Hannah folgte seinem Blick und schüttelte ihn der
nächsten Sekunde entschieden den Kopf. Ungläubig
starrte sie Daniel an. „Hast du den Verstand verloren? Das
glaubst du doch selbst nicht“, stieß sie
verärgert aus. „Wieso nicht? Was hast du daran
auszusetzen? Er ist gutaussehend, reich und tierliebend. Er
interessiert sich sehr für deine Arbeit und er ist von Orcas
fasziniert. Ansonsten wäre er nicht hier.
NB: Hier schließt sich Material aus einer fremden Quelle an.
Organism: Equus caballus

Receptors in cell-cell communication lists:
CD48: listed by ConnectomeDB2025; inferred from the human pair; PMID 15760905
IL18R1: listed by ConnectomeDB2025; inferred from the human pair; PMID 15760905, 25500532, 9325300
IL18RAP: listed by ConnectomeDB2025; inferred from the human pair; PMID 25500532

Ligand: IL18
Protein name: Interleukin-18
A KEGG organism pathway
Organism: Herbaspirillum seropedicae SmR1 (Prokaryotes > Bacteria > Betaproteobacteria > Herbaspirillum)

[Reaction sequence 1]
Step 1: Sulfate <=> Adenylyl sulfate. ATP + Sulfate <=> Diphosphate + Adenylyl sulfate (R00529, EC 2.7.7.4). Catalysed by sulfate adenylyltransferase subunit 1: cysN (Hsero_3103); sulfate adenylyltransferase subunit 2: cysD (Hsero_3102).
Step 2: Adenylyl sulfate => 3'-Phosphoadenylyl sulfate. Reaction R00509. No gene of this genome is placed on this step.
Step 3: 3'-Phosphoadenylyl sulfate => Sulfite. Thioredoxin + 3'-Phosphoadenylyl sulfate <=> Thioredoxin disulfide + Sulfite + Adenosine 3',5'-bisphosphate (R02021, EC 1.8.4.8). Catalysed by phosphoadenosine phosphosulfate reductase: cysH (Hsero_3101).
Step 4: Sulfite <=> Hydrogen sulfide. Hydrogen sulfide + 3 NADP+ + 3 H2O <=> Sulfite + 3 NADPH + 3 H+ (R00858, EC 1.8.1.2). Catalysed by sulfite reductase (NADPH) flavoprotein alpha-component: Hsero_1113; sulfite reductase (NADPH) hemoprotein beta-component: cysI (Hsero_3099).

[Reaction sequence 2]
Step 1: S,S-Dimethyl-beta-propiothetin => 3-(Methylthio)propanoate. Reaction R10333. No gene of this genome is placed on this step.
Step 2: 3-(Methylthio)propanoate => 3-(Methylthio)propanoyl-CoA. ATP + 3-(Methylthio)propanoate + CoA <=> AMP + Diphosphate + 3-(Methylthio)propanoyl-CoA (R10820, EC 6.2.1.44). Catalysed by 3-(methylthio)propionyl---CoA ligase: Hsero_4704.
Step 3: 3-(Methylthio)propanoyl-CoA => 3-(Methylthio)acryloyl-CoA. 3-(Methylthio)propanoyl-CoA + Acceptor <=> 3-(Methylthio)acryloyl-CoA + Reduced acceptor (R11130, EC 1.3.99.41). Catalysed by 3-(methylsulfanyl)propanoyl-CoA dehydrogenase: aidB (Hsero_1504), Hsero_0254.
Step 4: 3-(Methylthio)acryloyl-CoA => Methanethiol + Acetaldehyde. 3-(Methylthio)acryloyl-CoA + 2 H2O <=> Acetaldehyde + Methanethiol + CoA + CO2 (R10936, EC 4.2.1.155). Catalysed by (methylthio)acryloyl-CoA hydratase: Hsero_4006.

[Further reactions]
- L-Serine => O-Acetyl-L-serine. L-Serine + Acetyl-CoA <=> O-Acetyl-L-serine + CoA (R00586, EC 2.3.1.30). Catalysed by serine O-acetyltransferase: cysE (Hsero_2009), cysE (Hsero_1864), cysE (Hsero_2335), cysE (Hsero_1580).
- Thiosulfate => Sulfite. Thiosulfate + Cyanide ion <=> Sulfite + Thiocyanate (R01931, EC 2.8.1.1). Catalysed by thiosulfate/3-mercaptopyruvate sulfurtransferase: sseA (Hsero_3836).
- L-Homoserine => O-Succinyl-L-homoserine. Succinyl-CoA + L-Homoserine <=> CoA + O-Succinyl-L-homoserine (R01777, EC 2.3.1.46). Catalysed by homoserine O-acetyltransferase/O-succinyltransferase: metX (Hsero_0091), metX (Hsero_1069).
- Alkanesulfonate => Sulfite. Alkanesulfonate + Reduced FMN + Oxygen <=> Aldehyde + FMN + Sulfite + H2O (R07210, EC 1.14.14.5). Catalysed by FMN reductase: Hsero_0950, Hsero_1647; alkanesulfonate monooxygenase: ssuD (Hsero_1573), ssuD (Hsero_1649).
- Dimethyl sulfone => Methanesulfonic acid. Dimethyl sulfone + 2 Reduced FMN + 2 Oxygen <=> Methanesulfonic acid + Formaldehyde + 2 FMN + 2 H2O (R10203, EC 1.14.14.35). Catalysed by dimethylsulfone monooxygenase: Hsero_0951.
- Methanesulfonic acid => Sulfite. Methanesulfonic acid + Reduced FMN + Oxygen <=> FMN + Sulfite + H2O + Formaldehyde (R10206, EC 1.14.14.34, 1.14.14.5). Catalysed by FMN reductase: Hsero_0950, Hsero_1647; alkanesulfonate monooxygenase: ssuD.

[Other genes on the map]
- sbp (Hsero_1646): ABC-type sulfate transport system, periplasmic component protein [K23163]
- cysU (Hsero_1655): ABC-type sulfate transport system, permease component protein [K02046]
- cysW (Hsero_1656): ABC-type sulfate transport system, permease component protein [K02047]
- cysA (Hsero_1657): ABC-type sulfate/molybdate transport system, ATPase component protein [K02045; EC 7.3.2.3]
- tauA (Hsero_2331): ABC-type taurine transport system, periplasmic protein [K15551]
- tauC (Hsero_2329): ABC-type taurine transport system, permease component protein [K15552]
- tauB (Hsero_2330): ABC-type taurine transport system, ATPase component protein [K10831; EC 7.6.2.7]
- Hsero_0651: ABC-type nitrate/sulfonate/bicarbonate transport system, periplasmic component protein [K15553]
- ssuA (Hsero_1586): ABC-type alkanesulfonates transport system, periplasmic component protein [K15553]
- ssuA (Hsero_1648): ABC-type alkanesulfonates transport system, periplasmic component protein [K15553]
- Hsero_0649: ABC-type nitrate/sulfonate/bicarbonate transport system, periplasmic component protein [K15553]
- Hsero_4588: ABC-type nitrate/sulfonate/bicarbonate transport system, periplasmic component protein [K15553]
- tauA (Hsero_3389): ABC-type nitrate/sulfonate/bicarbonate transport systems, periplasmic component protein [K15553]
- tauA (Hsero_2524): ABC-type nitrate/sulfonate/bicarbonate transport system, periplasmic component protein [K15553]
- tauA (Hsero_3676): ABC-type nitrate/sulfonate/bicarbonate transport system, periplasmic component protein [K15553]
- tauA (Hsero_3390): ABC-type nitrate/sulfonate/bicarbonate transport system, periplasmic component protein [K15553]
- tauA (Hsero_0057): ABC-type nitrate/sulfonate/bicarbonate transport system, periplasmic component protein [K15553]
- ssuC (Hsero_1650): ABC-type alkanesulfonates transport system, permease component protein [K15554]
- Hsero_0650: ABC-type nitrate/sulfonate/bicarbonate transport system, permease component protein [K15554]
- tauC (Hsero_2525): ABC-type nitrate/sulfonate/bicarbonate transport system, permease component protein [K15554]
- tauC (Hsero_3674): ABC-type nitrate/sulfonate/bicarbonate transport system, permease component protein [K15554]
- tauC (Hsero_0055): ABC-type nitrate/sulfonate/bicarbonate transport system, permease component protein [K15554]
- tauC (Hsero_3387): ABC-type nitrate/sulfonate/bicarbonate transport system, permease component protein [K15554]
- ssuB (Hsero_1651): ABC-type alkanesulfonates transport system, ATPase component protein [K15555; EC 7.6.2.14]
- tauB (Hsero_2526): ABC-type nitrate/sulfonate/bicarbonate transport system, ATPase component protein [K15555; EC 7.6.2.14]
- tauB (Hsero_0056): ABC-type nitrate/sulfonate/bicarbonate transport system, ATPase component protein [K15555; EC 7.6.2.14]
- tauB (Hsero_3388): ABC-type nitrate/sulfonate/bicarbonate transport system, ATPase component protein [K15555; EC 7.6.2.14]
- tauB (Hsero_3675): ABC-type nitrate/sulfonate/bicarbonate transport system, ATPase component protein [K15555; EC 7.6.2.14]

This pathway is Sulfur metabolism - Herbaspirillum seropedicae SmR1.
KEGG pathway hse00920
Class: Metabolism > Energy metabolism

Und zwischen euch
beiden funkt es gewaltig.“ „Da funkt
überhaupt
nichts“, wehrte sie
energisch ab. „Ich habe ein Gespür für so
etwas, einen ganz besonderen Instinkt für die Liebe. Zwischen
euch knistert es, seit er auf das Boot gekommen ist. Oder warum sonst
versteckst du dich hier oben bei mir?“ „Ich
verstecke mich nicht. Ich wollte dir Gesellschaft leisten“,
behauptete Hannah knapp. Bezeichnend verdrehte Daniel die Augen.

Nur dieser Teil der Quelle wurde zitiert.